Real behavioural change takes constant communication, constant reminding, day-in day-out.

Who has that amount of money plus that degree of incentive?

The answer may surprise you.

It isn’t the governments and it isn’t charities.

It’s the soap companies.

The people who make soap have an incentive to get people to buy soap, and to use more soap.

More importantly they have the money for constant communication to create real behavioural change.

It’s called advertising.

What advertising does is transform scientific facts into compelling messages.

It makes people buy things, it makes people use things.

This is what these governments want but don’t have the money for.

It’s what Unicef, Oxfam, and Save The Children want, but they don’t have the money either.

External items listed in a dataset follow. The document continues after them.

One subsystem of Path2Models BMID000000142108, a genome-scale metabolic model of Bacteroides xylanisolvens XB1A: 1 reaction and 4 genes.
The model assigns no subsystems; reactions are grouped by the KEGG pathway of their KEGG reaction. Arrows are two-way because the pipeline did not curate directions.

- diphosphate(3-) + AMP + palmitoyl-CoA ⇌ palmitate + CoA + ATP in the intracellular. Palmitate:CoA ligase (AMP-forming) (EC 6.2.1.12, 6.2.1.3), encoded by BXY_02400 or BXY_08970 or BXY_11300 or BXY_28370.

Genes: BXY_02400, BXY_08970, BXY_11300, BXY_28370

Subsystem: Fatty acid degradation
Inorganic Sulfur Assimilation in Neisseria meningitidis MC58
Subsystem of Neisseria_meningitidis_MC58_SEED_model (yw595/SEED), a genome-scale metabolic model of Neisseria meningitidis MC58. It holds 5 reactions and 12 genes.

- 3-phosphoadenylylsulfate + trdrd -> Adenosine 3-5-bisphosphate + Sulfite + trdox in the cytosol. adenosine 3',5'-bisphosphate,sulfite:oxidized-thioredoxin oxidoreductase (EC 1.8.4.8), encoded by (peg.1117) or (peg.1153).
- 3 NADPH + 4 H+ + Sulfite -> 3 H2O + 3 NADP + H2S in the cytosol. hydrogen-sulfide:NADP+ oxidoreductase (EC 1.8.2.2), encoded by (peg.1113 and peg.1114) or (peg.1149 and peg.1150).
- ATP + Sulfate + H+ <-> PPi + APS in the cytosol. ATP:sulfate adenylyltransferase (EC 2.7.7.4), encoded by (peg.1115 and peg.1116) or (peg.1151 and peg.1152).
- APS + trdrd -> AMP + Sulfite + trdox in the cytosol. APSPTi (EC 1.8.4.10), encoded by (peg.1117) or (peg.1153).
- NADP + H+ + Reducedferredoxin <-> NADPH + Oxidizedferredoxin in the cytosol. Ferredoxin:NADP+ oxidoreductase (EC 1.18.1.2), encoded by (peg.1012) or (peg.1395).

Genes: peg.1117, peg.1153, peg.1113, peg.1114, peg.1149, peg.1150, peg.1115, peg.1116, peg.1151, peg.1152, peg.1012, peg.1395
One subsystem of Lactobacillus plantarum strain RI-265 (Tjmoutinho/Lactobacillus), a genome-scale metabolic model of Lactiplantibacillus plantarum: 3 reactions and 2 genes.
The model file names no subsystems; reactions are grouped by the subsystem or pathway that their identifiers have in BiGG, VMH, KEGG or MetaCyc.

- H2O + GTP => Formate + H+ + 7,8-Dihydroneopterin 3'-triphosphate in the cytosol. GTP 7,8-8,9-dihydrolase (EC 3.5.4.16), encoded by 1590_._622_._peg_._1055 or 1590_._622_._peg_._1173.
- 1-4-Dihydroxy-2-naphthoate + Farnesylfarnesylgeraniol => CO2 + PPi + 2-Demethylmenaquinol 8 in the cytosol. 1,4-dihydroxy-2-naphthoate octaprenyltransferase (EC 2.5.1.74), no gene assigned.
- S-Adenosyl-L-methionine + 2-Demethylmenaquinol 8 => S-Adenosyl-homocysteine + H+ + Menaquinol 8 in the cytosol. S-adenosylmethione:2-demthylmenaquinole methyltransferase (menaquinone 8) (EC 2.1.1.163), no gene assigned.

Subsystem: superpathway of chorismate metabolism
Cardiolipin Biosynthesis CL(14:0/i-16:0/18:0/22:0) (SMP0277984)

Organism: Mus musculus
Category: Metabolite Pathway / Metabolic

Description
Cardiolipin (CL) is an important component of the inner mitochondrial membrane where it constitutes about 20% of the total lipid composition. It is essential for the optimal function of numerous enzymes that are involved in mitochondrial energy metabolism (Wikipedia). Cardiolipin biosynthesis occurs mainly in the mitochondria, but there also exists an alternative synthesis route for CDP-diacylglycerol that takes place in the endoplasmic reticulum. This second route may supplement this pathway. All membrane-localized enzymes are coloured dark green in the image. First, dihydroxyacetone phosphate (or glycerone phosphate) from glycolysis is used by the cytosolic enzyme glycerol-3-phosphate dehydrogenase [NAD(+)] to synthesize sn-glycerol 3-phosphate. Second, the mitochondrial outer membrane enzyme glycerol-3-phosphate acyltransferase esterifies an acyl-group to the sn-1 position of sn-glycerol 3-phosphate to form 1-acyl-sn-glycerol 3-phosphate (lysophosphatidic acid or LPA). Third, the enzyme 1-acyl-sn-glycerol-3-phosphate acyltransferase converts LPA into phosphatidic acid (PA or 1,2-diacyl-sn-glycerol 3-phosphate) by esterifying an acyl-group to the sn-2 position of the glycerol backbone. PA is then transferred to the inner mitochondrial membrane to continue cardiolipin synthesis. Fourth, magnesium-dependent phosphatidate cytidylyltransferase catalyzes the conversion of PA into CDP-diacylglycerol. Fifth, CDP-diacylglycerol--glycerol-3-phosphate 3-phosphatidyltransferase synthesizes phosphatidylglycerophosphate (PGP). Sixth, phosphatidylglycerophosphatase and protein-tyrosine phosphatase dephosphorylates PGP to form phosphatidylglycerol (PG). Last, cardiolipin synthase catalyzes the synthesis of cardiolipin by transferring a phosphatidyl group from a second CDP-diacylglycerol to PG. It requires a divalent metal cation cofactor.

References
PMID 3027100, PMID 3755721, PMID 3015943, PMID 1721057, PMID 16682971, PMID 16141072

So they’ve partnered with Unilever, who make soap.

They all want the same thing: to sell more soap.

But not just to sell soap.

Research shows that families in Asia have soap, but they keep it in a cupboard.

They use it for bathing, or for laundry, or for the dishes.

They need educating about regular hand washing with soap.

Making people use more soap more often is in everyone’s interest.

A spokesperson said, “Big business is doing what governments can’t. The profit motive is transforming health outcomes. Business has grown by double-digits while child mortality has fallen in all the places where soap use has increased. It reduces deaths from diarrhoea by 45%, deaths from pneumonia by 23%, and school absenteeism by up to 50%”.

This is basic behavioural economics: set the game up so that people make money by doing good.

The spokesperson said, “It may be uncomfortable for some people to hear the words ‘business growth’ and ‘lives saved’ in the same sentence. But without that business growth we cannot achieve the change we need”.

Unilever is uniquely placed to do this. In 1895 they launched Lifebuoy Soap to combat the cholera that was sweeping Victorian England.

Today they are using Lifebuoy Soap to combat cholera in Ghana.

Advertising makes people understand the need to regularly wash their hands with soap.

The more people understand, the more soap they use.

The more soap they use, the more lives are saved.

When you set the game up right, it works for everyone.